The main cross-country themes that are apparent from the regression results presented in this paper may he briefly summarised. Firstly, it is clear that the broadest concepts of liquidity or total credit, in those countries for which data are published, are closely related to nominal income. Secondly, and in contrast, credit from the banking system alone has a much less close relationship with nominal income for all countries except Germany and Italy. Thirdly, with respect to the conventional monetary aggregates, a broad measure (M3) is generally more closely related to nominal income than a narrow definition of money (M1), although the United Kingdom is an exception to this general result.
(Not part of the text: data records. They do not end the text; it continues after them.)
AGORA2 Escherichia coli H120: Miscellaneous
Organism: Escherichia coli H120
16 reactions and 31 genes.

reaction | equation | compartment | EC | gene rule | PMID
ADP:alpha-D-aldose-1-phosphate adenylyltransferase | ADP + beta-L-Aldose 1-phosphate <-> ADP-aldose + hydrogenphosphate | cytosol | - | WP_001090361.1 | -
Amide hydrolase | Amide + Water <-> R total + Ammonium | cytosol | - | WP_001298964.1 or EREG_RS00790 | -
cyclic 2,3-diphosphoglycerate synthase | 2,3-bisphosphonato-D-glycerate(5-) + ATP + proton <-> ADP + Cyclic 2,3-bisphospho-D-glycerate + hydrogenphosphate | cytosol | - | WP_001219242.1 or EREG_RS13460 | -
D-Glyceraldehyde 3-phosphate phosphatase | L-arginine + Glyceraldehyde 3-phosphate <-> proton + L-N2-(2-Carboxyethyl)arginine + hydrogenphosphate | cytosol | - | WP_000357259.1 or EREG_RS15720 | -
Carboxylic Acid Dissociation | Carbon dioxide + Water <-> proton + Bicarbonate | cytosol | 4.2.1.1 | EREG_RS08780 or WP_000658652.1 or EREG_RS10030 or WP_000651599.1 | -
Peptidylproline Cis-Trans-Isomerase | Peptidylproline-(Omega=0) <-> Peptidylproline-(Omega=180) | cytosol | 5.2.1.8 | WP_000861334.1 or WP_000969368.1 | -
Aminoacyl-tRNA Aminoacylhydrolase | N-Substituted-Aminoacyl-tRNA + Water -> N-Substituted-Amino-Acid + tRNA | cytosol | 3.1.1.29 | EREG_RS01725 | -
S-Adenosyl-L-Methionine:2- (3-Carboxy-3-Aminopropyl)-L-Histidine Methyltransferase | Peptide-2-[3-Carboxy-3-(Methylammonio)Propyl]-L-Histidine + S-Adenosyl-L-homocysteine + proton <-> Peptide-2-(3-Carboxy-3-Aminopropyl)-L-Histidine + S-Adenosyl-L-methionine | cytosol | 2.1.1.98 | WP_000068701.1 | -
alcohol:NAD+ oxidoreductase | 2-Hydroxymethylnaphthalene + Nicotinamide adenine dinucleotide <-> 2-Naphthaldehyde + proton + Nicotinamide adenine dinucleotide - reduced | cytosol | - | EREG_RS18870 or EREG_RS19920 or WP_001443420.1 or EREG_RS11395 or WP_000737334.1 or EREG_RS08840 or EREG_RS04900 | -
alcohol:NAD+ oxidoreductase | 1-Hydroxymethylnaphthalene + Nicotinamide adenine dinucleotide <-> 1-Naphthaldehyde + proton + Nicotinamide adenine dinucleotide - reduced | cytosol | - | WP_001443420.1 or EREG_RS11395 or WP_000737334.1 or EREG_RS04900 or EREG_RS08840 or EREG_RS19920 or EREG_RS18870 | -
Orthophosphoric-monoester phosphohydrolase (alkaline optimum) | Water + Phosphate monoester <-> proton + alcohol + hydrogenphosphate | cytosol | - | WP_000985541.1 or WP_000114234.1 | -
NAD+:peptide-diphthamide N-(ADP-D-ribosyl)transferase | Nicotinamide adenine dinucleotide + Peptide diphthamide <-> proton + Nicotinamide + Peptide N-(ADP-D-ribosyl)diphthamide | cytosol | - | EREG_RS10700 or WP_000477808.1 | -
primary_alcohol:NAD+ oxidoreductase | Primary alcohol + Nicotinamide adenine dinucleotide <-> Aldehyde + proton + Nicotinamide adenine dinucleotide - reduced | cytosol | - | EREG_RS18870 or EREG_RS19920 or EREG_RS04900 or EREG_RS08840 or WP_001443420.1 or EREG_RS11395 or WP_000737334.1 | -
[Acetyl-CoA carboxylase] phosphate phosphohydrolase | [Acetyl-CoA carboxylase] phosphate + Water <-> [Acetyl-CoA carboxylase] + proton + hydrogenphosphate | cytosol | - | WP_000057871.1 or WP_000482901.1 | -
Peroxidase (Multiple Substrates) | Hydrogen peroxide + methanol -> formaldehyde + 2 Water | cytosol | 1.11.1.21, 1.11.1.6, 1.11.1.7 | (EREG_RS21260 or EREG_RS00720) or (EREG_RS00720 or WP_001199164.1) | -
Secondary_alcohol:NAD+ oxidoreductase | Secondary alcohol + Nicotinamide adenine dinucleotide <-> proton + Ketone + Nicotinamide adenine dinucleotide - reduced | cytosol | - | EREG_RS04900 or EREG_RS08840 or EREG_RS11395 or WP_000737334.1 or WP_001443420.1 or EREG_RS19920 or EREG_RS18870 | -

Finally, the relationship between the monetary base and nominal income is well defined for the United States and United Kingdom, although slightly less so in the case of Italy. Turning to the velocity graphs, a common theme is that the velocity of MI has trended upwards over the observation period in all countries except Italy. In contrast, the velocity of broader concepts of money has generally fallen, with the exceptions of the United Kingdom, where the velocity of all aggregates has risen over the data period, and the United States, where the velocity trends for all broad concepts of money, and also for the Debt Proxy and Total Credit, have been effectively flat. Any international variations in results are likely to reflect many complex factors, but particularly institutional differences in payment systems and the extent of financial innovation, and also variations in the rates of financial saving and investment.
It must be emphasized that these results are based on behaviour over a long-run period. They are derived from a study of annual data over, approximately, twenty-year periods. The possibility that short run, reversible fluctuations in the nominal income to money relationships may have occurred which are not tracked in this study does not invalidate conclusions with respect to such secular behaviour. The results do, however, reflect any permanent movement in velocity relationships that may have occurred over the data period. However, any fundamental shifts in the relationships between monetary aggregates and nominal income that, for regulatory or structural reasons, may be evolving at present are not necessarily picked up in a historical study of this type.
In addition, the results in this paper stand on their own as evidence on the first, and most important, criterion governing the choice of targets. However, any unambiguous, broadly-based conclusions would also require evidence on the relative controllability of the aggregates in question. Therefore, this paper's concentration on the strength of the links between money and nominal income should not be taken to mean that the other criteria - especially controllability - are unimportant.